Activity:
Would you write out the entries below, every one of them, exactly?
##############################
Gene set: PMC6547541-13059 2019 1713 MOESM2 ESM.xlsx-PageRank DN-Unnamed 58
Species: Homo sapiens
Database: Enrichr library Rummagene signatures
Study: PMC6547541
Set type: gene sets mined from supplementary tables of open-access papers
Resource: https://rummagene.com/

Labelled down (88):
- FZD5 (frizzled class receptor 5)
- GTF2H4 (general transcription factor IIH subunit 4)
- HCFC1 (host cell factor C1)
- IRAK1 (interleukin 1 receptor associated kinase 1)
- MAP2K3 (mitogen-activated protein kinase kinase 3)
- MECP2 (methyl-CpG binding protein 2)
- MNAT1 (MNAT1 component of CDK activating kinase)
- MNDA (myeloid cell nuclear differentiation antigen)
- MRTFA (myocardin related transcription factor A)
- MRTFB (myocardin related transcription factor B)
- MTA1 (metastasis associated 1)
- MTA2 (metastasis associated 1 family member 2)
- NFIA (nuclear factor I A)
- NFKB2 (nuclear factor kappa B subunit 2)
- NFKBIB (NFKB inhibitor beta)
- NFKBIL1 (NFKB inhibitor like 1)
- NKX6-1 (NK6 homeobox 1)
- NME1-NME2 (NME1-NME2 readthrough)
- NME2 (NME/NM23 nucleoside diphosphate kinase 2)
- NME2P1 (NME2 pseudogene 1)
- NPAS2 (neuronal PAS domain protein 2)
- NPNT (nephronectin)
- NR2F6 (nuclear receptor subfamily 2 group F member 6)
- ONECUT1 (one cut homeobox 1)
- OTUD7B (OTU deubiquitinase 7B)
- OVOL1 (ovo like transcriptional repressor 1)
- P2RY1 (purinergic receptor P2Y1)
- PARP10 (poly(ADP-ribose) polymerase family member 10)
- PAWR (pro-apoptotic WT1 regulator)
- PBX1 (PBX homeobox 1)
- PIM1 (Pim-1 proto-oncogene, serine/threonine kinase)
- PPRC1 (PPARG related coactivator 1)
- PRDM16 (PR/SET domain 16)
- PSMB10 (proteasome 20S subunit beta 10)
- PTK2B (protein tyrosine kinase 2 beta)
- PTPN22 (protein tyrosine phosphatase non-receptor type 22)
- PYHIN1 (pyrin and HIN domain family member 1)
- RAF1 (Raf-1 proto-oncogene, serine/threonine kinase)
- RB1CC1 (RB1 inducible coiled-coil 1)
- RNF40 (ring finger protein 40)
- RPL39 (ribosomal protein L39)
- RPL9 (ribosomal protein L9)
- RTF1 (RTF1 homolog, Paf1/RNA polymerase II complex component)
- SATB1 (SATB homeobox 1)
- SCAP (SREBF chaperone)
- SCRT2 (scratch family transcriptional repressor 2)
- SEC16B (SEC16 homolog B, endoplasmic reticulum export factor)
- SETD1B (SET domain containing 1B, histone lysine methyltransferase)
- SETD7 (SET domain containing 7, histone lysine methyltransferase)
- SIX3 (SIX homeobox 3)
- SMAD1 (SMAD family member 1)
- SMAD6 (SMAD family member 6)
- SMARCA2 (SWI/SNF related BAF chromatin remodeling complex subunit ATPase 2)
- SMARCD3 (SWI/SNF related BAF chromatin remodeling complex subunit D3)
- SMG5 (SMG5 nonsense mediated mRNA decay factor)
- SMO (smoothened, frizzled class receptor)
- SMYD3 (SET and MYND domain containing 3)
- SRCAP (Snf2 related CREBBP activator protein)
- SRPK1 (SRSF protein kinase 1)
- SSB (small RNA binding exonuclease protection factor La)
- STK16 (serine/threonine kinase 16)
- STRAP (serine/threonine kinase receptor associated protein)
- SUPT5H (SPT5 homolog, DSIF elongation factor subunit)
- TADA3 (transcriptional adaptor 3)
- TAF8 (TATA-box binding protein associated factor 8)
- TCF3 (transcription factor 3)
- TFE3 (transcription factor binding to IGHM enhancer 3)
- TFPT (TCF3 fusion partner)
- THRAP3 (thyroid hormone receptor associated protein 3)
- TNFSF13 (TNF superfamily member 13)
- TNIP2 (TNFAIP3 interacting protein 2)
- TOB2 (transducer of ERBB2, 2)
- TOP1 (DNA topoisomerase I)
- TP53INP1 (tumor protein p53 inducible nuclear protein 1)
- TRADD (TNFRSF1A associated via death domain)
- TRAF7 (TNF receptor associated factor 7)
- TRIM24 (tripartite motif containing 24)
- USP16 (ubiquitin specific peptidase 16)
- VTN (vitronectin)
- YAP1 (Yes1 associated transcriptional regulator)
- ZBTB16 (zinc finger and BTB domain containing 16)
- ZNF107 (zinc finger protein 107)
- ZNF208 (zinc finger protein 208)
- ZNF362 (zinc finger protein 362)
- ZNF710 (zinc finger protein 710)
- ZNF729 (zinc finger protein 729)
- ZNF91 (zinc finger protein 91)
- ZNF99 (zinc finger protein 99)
##############################
The answer:
Gene set: PMC6547541-13059 2019 1713 MOESM2 ESM.xlsx-PageRank DN-Unnamed 58
Species: Homo sapiens
Database: Enrichr library Rummagene signatures
Study: PMC6547541
Set type: gene sets mined from supplementary tables of open-access papers
Resource: https://rummagene.com/

Labelled down (88):
- FZD5 (frizzled class receptor 5)
- GTF2H4 (general transcription factor IIH subunit 4)
- HCFC1 (host cell factor C1)
- IRAK1 (interleukin 1 receptor associated kinase 1)
- MAP2K3 (mitogen-activated protein kinase kinase 3)
- MECP2 (methyl-CpG binding protein 2)
- MNAT1 (MNAT1 component of CDK activating kinase)
- MNDA (myeloid cell nuclear differentiation antigen)
- MRTFA (myocardin related transcription factor A)
- MRTFB (myocardin related transcription factor B)
- MTA1 (metastasis associated 1)
- MTA2 (metastasis associated 1 family member 2)
- NFIA (nuclear factor I A)
- NFKB2 (nuclear factor kappa B subunit 2)
- NFKBIB (NFKB inhibitor beta)
- NFKBIL1 (NFKB inhibitor like 1)
- NKX6-1 (NK6 homeobox 1)
- NME1-NME2 (NME1-NME2 readthrough)
- NME2 (NME/NM23 nucleoside diphosphate kinase 2)
- NME2P1 (NME2 pseudogene 1)
- NPAS2 (neuronal PAS domain protein 2)
- NPNT (nephronectin)
- NR2F6 (nuclear receptor subfamily 2 group F member 6)
- ONECUT1 (one cut homeobox 1)
- OTUD7B (OTU deubiquitinase 7B)
- OVOL1 (ovo like transcriptional repressor 1)
- P2RY1 (purinergic receptor P2Y1)
- PARP10 (poly(ADP-ribose) polymerase family member 10)
- PAWR (pro-apoptotic WT1 regulator)
- PBX1 (PBX homeobox 1)
- PIM1 (Pim-1 proto-oncogene, serine/threonine kinase)
- PPRC1 (PPARG related coactivator 1)
- PRDM16 (PR/SET domain 16)
- PSMB10 (proteasome 20S subunit beta 10)
- PTK2B (protein tyrosine kinase 2 beta)
- PTPN22 (protein tyrosine phosphatase non-receptor type 22)
- PYHIN1 (pyrin and HIN domain family member 1)
- RAF1 (Raf-1 proto-oncogene, serine/threonine kinase)
- RB1CC1 (RB1 inducible coiled-coil 1)
- RNF40 (ring finger protein 40)
- RPL39 (ribosomal protein L39)
- RPL9 (ribosomal protein L9)
- RTF1 (RTF1 homolog, Paf1/RNA polymerase II complex component)
- SATB1 (SATB homeobox 1)
- SCAP (SREBF chaperone)
- SCRT2 (scratch family transcriptional repressor 2)
- SEC16B (SEC16 homolog B, endoplasmic reticulum export factor)
- SETD1B (SET domain containing 1B, histone lysine methyltransferase)
- SETD7 (SET domain containing 7, histone lysine methyltransferase)
- SIX3 (SIX homeobox 3)
- SMAD1 (SMAD family member 1)
- SMAD6 (SMAD family member 6)
- SMARCA2 (SWI/SNF related BAF chromatin remodeling complex subunit ATPase 2)
- SMARCD3 (SWI/SNF related BAF chromatin remodeling complex subunit D3)
- SMG5 (SMG5 nonsense mediated mRNA decay factor)
- SMO (smoothened, frizzled class receptor)
- SMYD3 (SET and MYND domain containing 3)
- SRCAP (Snf2 related CREBBP activator protein)
- SRPK1 (SRSF protein kinase 1)
- SSB (small RNA binding exonuclease protection factor La)
- STK16 (serine/threonine kinase 16)
- STRAP (serine/threonine kinase receptor associated protein)
- SUPT5H (SPT5 homolog, DSIF elongation factor subunit)
- TADA3 (transcriptional adaptor 3)
- TAF8 (TATA-box binding protein associated factor 8)
- TCF3 (transcription factor 3)
- TFE3 (transcription factor binding to IGHM enhancer 3)
- TFPT (TCF3 fusion partner)
- THRAP3 (thyroid hormone receptor associated protein 3)
- TNFSF13 (TNF superfamily member 13)
- TNIP2 (TNFAIP3 interacting protein 2)
- TOB2 (transducer of ERBB2, 2)
- TOP1 (DNA topoisomerase I)
- TP53INP1 (tumor protein p53 inducible nuclear protein 1)
- TRADD (TNFRSF1A associated via death domain)
- TRAF7 (TNF receptor associated factor 7)
- TRIM24 (tripartite motif containing 24)
- USP16 (ubiquitin specific peptidase 16)
- VTN (vitronectin)
- YAP1 (Yes1 associated transcriptional regulator)
- ZBTB16 (zinc finger and BTB domain containing 16)
- ZNF107 (zinc finger protein 107)
- ZNF208 (zinc finger protein 208)
- ZNF362 (zinc finger protein 362)
- ZNF710 (zinc finger protein 710)
- ZNF729 (zinc finger protein 729)
- ZNF91 (zinc finger protein 91)
- ZNF99 (zinc finger protein 99)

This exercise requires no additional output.